Business leaders announce campaign for education reforms next to charts highlighting the state’s problems

And if the giant charts the council used to illustrate Connecticut’s education problems–including the worst-in-the-nation achievement gap for minority students–didn’t make their case, the latest state high-school aptitude tests scores soon bolstered the argument.

Minutes after the council’s news conference ended, the State Department of Education released the results of math, reading and science tests showing that in each subject, less than half of the high school students met the goal.

“This is not acceptable for students. This not acceptable for parents or for the states business and economic well being,” said Payton R. Paterson, the leader of the group and the former chief executive of New Alliance Bank in the Hartford region. “It is safe to say the achievement gap affects all of us.”

Connecticut has for years had one of the largest achievement gaps in the U.S. because minority students and those from low-income families routinely score below their white and more affluent classmates on U.S. Department of Education reading and mathematics tests. And figures released last month by the U.S. DOE show the problem remains.

Former Gov. M. Jodi Rell convened a panel of business leaders last year to help address the problem. That group, the Connecticut Commission on Educational Achievement, proposed a series of reforms in a report issued last October. Many of the members of the commission are now involved in the non-profit council, and they’re aiming to get those proposals implemented.

“We felt compelled to keep the momentum going to making our recommendations a reality,” said Steven Simmons, the former commission’s leader and a cable television executive.

Even with Gov. Dannel P. Malloy promising to focus on education in next year’s legislative session, the council’s list of 65 “essential” reforms is ambitious. The group wants to have teacher pay and tenure decisions based on student performance, have longer schools days and school years, require students pass a set of tests to receive a diploma, have school funding follow the student to whatever school they attend, including charter and magnet schools, and provide preschool to every student.
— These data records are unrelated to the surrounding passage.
Urea transport via diffusion (extracellular to periplasm) | Urea [periplasm] => Urea [extracellular space] | several | - | phoE or ompF or ompN or ompC | -
Urea transport via diffusion (extracellular to periplasm) | Urea [extracellular space] => Urea [periplasm] | several | - | phoE or ompF or ompN or ompC | -
L-lysine transport via diffusion (extracellular to periplasm) | L-Lysine [periplasm] => L-Lysine [extracellular space] | several | - | phoE or ompF or ompN or ompC | -
L-lysine transport via diffusion (extracellular to periplasm) | L-Lysine [extracellular space] => L-Lysine [periplasm] | several | - | phoE or ompF or ompN or ompC | -
iron (III) transport via diffusion (extracellular to periplasm) | Fe3+ [periplasm] => Fe3+ [extracellular space] | several | - | phoE or ompF or ompN or ompC | -
iron (III) transport via diffusion (extracellular to periplasm) | Fe3+ [extracellular space] => Fe3+ [periplasm] | several | - | phoE or ompF or ompN or ompC | -
Indole transport via diffusion (extracellular to periplasm) | Indole [periplasm] => Indole [extracellular space] | several | - | phoE or ompF or ompN or ompC | -
Indole transport via diffusion (extracellular to periplasm) | Indole [extracellular space] => Indole [periplasm] | several | - | phoE or ompF or ompN or ompC | -
agmatine transport via diffusion (extracellular to periplasm) | Agmatine [periplasm] => Agmatine [extracellular space] | several | - | phoE or ompF or ompN or ompC | -
agmatine transport via diffusion (extracellular to periplasm) | Agmatine [extracellular space] => Agmatine [periplasm] | several | - | phoE or ompF or ompN or ompC | -
iron (II) transport via diffusion (extracellular to periplasm) | Fe2+ [periplasm] => Fe2+ [extracellular space] | several | - | phoE or ompF or ompN or ompC | -
iron (II) transport via diffusion (extracellular to periplasm) | Fe2+ [extracellular space] => Fe2+ [periplasm] | several | - | phoE or ompF or ompN or ompC | -
acetaldehyde transport via diffusion (extracellular to periplasm) | Acetaldehyde [extracellular space] => Acetaldehyde [periplasm] | several | - | phoE or ompF or ompN or ompC | -
acetaldehyde transport via diffusion (extracellular to periplasm) | Acetaldehyde [periplasm] => Acetaldehyde [extracellular space] | several | - | phoE or ompF or ompN or ompC | -
4-aminobutyrate transport via diffusion (extracellular to periplasm) | 4-Aminobutanoate [extracellular space] => 4-Aminobutanoate [periplasm] | several | - | phoE or ompF or ompN or ompC | -
4-aminobutyrate transport via diffusion (extracellular to periplasm) | 4-Aminobutanoate [periplasm] => 4-Aminobutanoate [extracellular space] | several | - | phoE or ompF or ompN or ompC | -
O-Acetyl-L-serine transport via diffusion (extracellular to periplasm) | O-Acetyl-L-serine [extracellular space] => O-Acetyl-L-serine [periplasm] | several | - | ompN or ompC or phoE or ompF | -
O-Acetyl-L-serine transport via diffusion (extracellular to periplasm) | O-Acetyl-L-serine [periplasm] => O-Acetyl-L-serine [extracellular space] | several | - | ompN or ompC or phoE or ompF | -
L-Cysteinylglycine transport via diffusion (extracellular to periplasm) | Cys-Gly [extracellular space] => Cys-Gly [periplasm] | several | - | phoE or ompF or ompN or ompC | -
L-Cysteinylglycine transport via diffusion (extracellular to periplasm) | Cys-Gly [periplasm] => Cys-Gly [extracellular space] | several | - | phoE or ompF or ompN or ompC | -
ornithine transport via diffusion (extracellular to periplasm) | Ornithine [extracellular space] => Ornithine [periplasm] | several | - | phoE or ompF or ompN or ompC | -
ornithine transport via diffusion (extracellular to periplasm) | Ornithine [periplasm] => Ornithine [extracellular space] | several | - | phoE or ompF or ompN or ompC | -
Malate transport via diffusion (extracellular to periplasm) | L-Malate [periplasm] => L-Malate [extracellular space] | several | - | phoE or ompF or ompN or ompC | -
Malate transport via diffusion (extracellular to periplasm) | L-Malate [extracellular space] => L-Malate [periplasm] | several | - | phoE or ompF or ompN or ompC | -
thymidine transport via diffusion (extracellular to periplasm) | Thymidine [periplasm] => Thymidine [extracellular space] | several | - | phoE or ompF or ompN or ompC | -
thymidine transport via diffusion (extracellular to periplasm) | Thymidine [extracellular space] => Thymidine [periplasm] | several | - | phoE or ompF or ompN or ompC | -
Methanol transport via diffusion (extracellular to periplasm) | Methanol [periplasm] => Methanol [extracellular space] | several | - | ompN or ompF or ompC or phoE | -
Methanol transport via diffusion (extracellular to periplasm) | Methanol [extracellular space] => Methanol [periplasm] | several | - | ompN or ompF or ompC or phoE | -
L-asparagine transport via diffusion (extracellular to periplasm) | L-Asparagine [extracellular space] => L-Asparagine [periplasm] | several | - | phoE or ompF or ompN or ompC | -
L-asparagine transport via diffusion (extracellular to periplasm) | L-Asparagine [periplasm] => L-Asparagine [extracellular space] | several | - | phoE or ompF or ompN or ompC | -
Doxorubicin transport via diffusion (extracellular to periplasm) | doxorubicin [extracellular space] => doxorubicin [periplasm] | several | - | ompN or ompC or ompF or phoE | -
Doxorubicin transport via diffusion (extracellular to periplasm) | doxorubicin [periplasm] => doxorubicin [extracellular space] | several | - | ompN or ompC or ompF or phoE | -
Quinate transport via diffusion (extracellular to periplasm) | Quinate [periplasm] => Quinate [extracellular space] | several | - | ompC or ompN or phoE or ompF | -
Quinate transport via diffusion (extracellular to periplasm) | Quinate [extracellular space] => Quinate [periplasm] | several | - | ompC or ompN or phoE or ompF | -
Chloramphenicol transport via diffusion (extracellular to periplasm) | Chloramphenicol [periplasm] => Chloramphenicol [extracellular space] | several | - | ompN or ompC or ompF or phoE | -
Chloramphenicol transport via diffusion (extracellular to periplasm) | Chloramphenicol [extracellular space] => Chloramphenicol [periplasm] | several | - | ompN or ompC or ompF or phoE | -
Hexanoate transport via diffusion (extracellular to periplasm) | Hexanoate (n-C6:0) [periplasm] => Hexanoate (n-C6:0) [extracellular space] | several | - | ompC or phoE or ompF or ompN | -
Hexanoate transport via diffusion (extracellular to periplasm) | Hexanoate (n-C6:0) [extracellular space] => Hexanoate (n-C6:0) [periplasm] | several | - | ompC or phoE or ompF or ompN | -
ethanolamine transport via diffusion (extracellular) | Ethanolamine [periplasm] => Ethanolamine [extracellular space] | several | - | phoE or ompF or ompN or ompC | -
ethanolamine transport via diffusion (extracellular) | Ethanolamine [extracellular space] => Ethanolamine [periplasm] | several | - | phoE or ompF or ompN or ompC | -
succinate transport via diffusion (extracellular to periplasm) | Succinate [periplasm] => Succinate [extracellular space] | several | - | phoE or ompF or ompN or ompC | -
succinate transport via diffusion (extracellular to periplasm) | Succinate [extracellular space] => Succinate [periplasm] | several | - | phoE or ompF or ompN or ompC | -
L-leucine transport via diffusion (extracellular to periplasm) | L-Leucine [periplasm] => L-Leucine [extracellular space] | several | - | phoE or ompF or ompN or ompC | -
L-leucine transport via diffusion (extracellular to periplasm) | L-Leucine [extracellular space] => L-Leucine [periplasm] | several | - | phoE or ompF or ompN or ompC | -
L-aspartate transport via diffusion (extracellular to periplasm) | L-Aspartate [extracellular space] => L-Aspartate [periplasm] | several | - | phoE or ompF or ompN or ompC | -
L-aspartate transport via diffusion (extracellular to periplasm) | L-Aspartate [periplasm] => L-Aspartate [extracellular space] | several | - | phoE or ompF or ompN or ompC | -
L-histidine transport via diffusion (extracellular to periplasm) | L-Histidine [extracellular space] => L-Histidine [periplasm] | several | - | phoE or ompF or ompN or ompC | -
L-histidine transport via diffusion (extracellular to periplasm) | L-Histidine [periplasm] => L-Histidine [extracellular space] | several | - | phoE or ompF or ompN or ompC | -
Galactose metabolism in Saccharomyces cerevisiae S288C
Subsystem of The Consensus Genome-Scale Metabolic Model of Yeast (hongzhonglu/digital_cell_course), a genome-scale metabolic model of Saccharomyces cerevisiae S288C. It holds 5 reactions and 2 genes.

- D-glucose 1-phosphate + H+ + UTP <-> diphosphate + UDP-D-glucose in the cytoplasm. UTP-glucose-1-phosphate uridylyltransferase (EC 2.7.7.9), encoded by YHL012W or UGP1. PMID 7588797. MetaNetX ID curated (PR #220)
- ATP + D-tagatose -> ADP + H+ + D-tagatofuranose 6-phosphate in the cytoplasm. ATP:D-tagatose 6-phosphotransferase (EC 2.7.1.101), no gene assigned. added after the Biolog update (PR #149); seed:rxn02094;D-tagatose_C Source
- D-tagatofuranose 6-phosphate <-> D-fructose 6-phosphate in the cytoplasm. D-tagatose 6-phosphate 4-epimerase, no gene assigned. added after the Biolog update (PR #149); D-tagatose_C Source
- H2O + stachyose -> D-galactose + raffinose in the cytoplasm. a-galactosidase (stachyose) (EC 3.2.1.22), no gene assigned. metabolites observed in metabolomics data (PR #156)
- sucrose + stachyose -> 2 raffinose in the cytoplasm. stachyose synthase (EC 2.4.1.-), no gene assigned. metabolites observed in metabolomics data (PR #156)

“Push back is a way of life. … We need to step back and take a look at what’s working and what’s not,” said Ramani Ayer, the retired chief executive of the The Hartford.

Teacher unions have long been leery of many of the initiatives.

Ray Rossomando, the legislative liaison for the the state’s largest teachers union, wrote in a statement he is disappointed in the panel’s recommendations.

“It is unfortunate that this group of CEOs aspires to reform education without including practitioners. That’s like promising to end cancer without consulting doctors,” he wrote, adding that his analysis of the data from the U.S. DOE indicates “Connecticut schools are outpacing the nation in school improvement.”

The areas the commission is recommending more be invested include:

  • Full-day kindergarten
  • Universal preschool
  • More remediation for 40,000 students
  • Longer school days and an extended school year
  • More subsidies for preschool for low-income students
  • Programs to attract highly qualified teachers in defined shortage areas.

The cost of building the facilities for the 5,600 children from low-income families to go to preschool alone is estimated to cost $211 million and an additional $40.2 million a year to run the programs, according to a report released earlier this week by the state Department of Education.

But Simmons said these investments are essential.

“The business community has a huge interest in an educated workforce. I think they are going to step up when they see some movement in the right direction,” he said.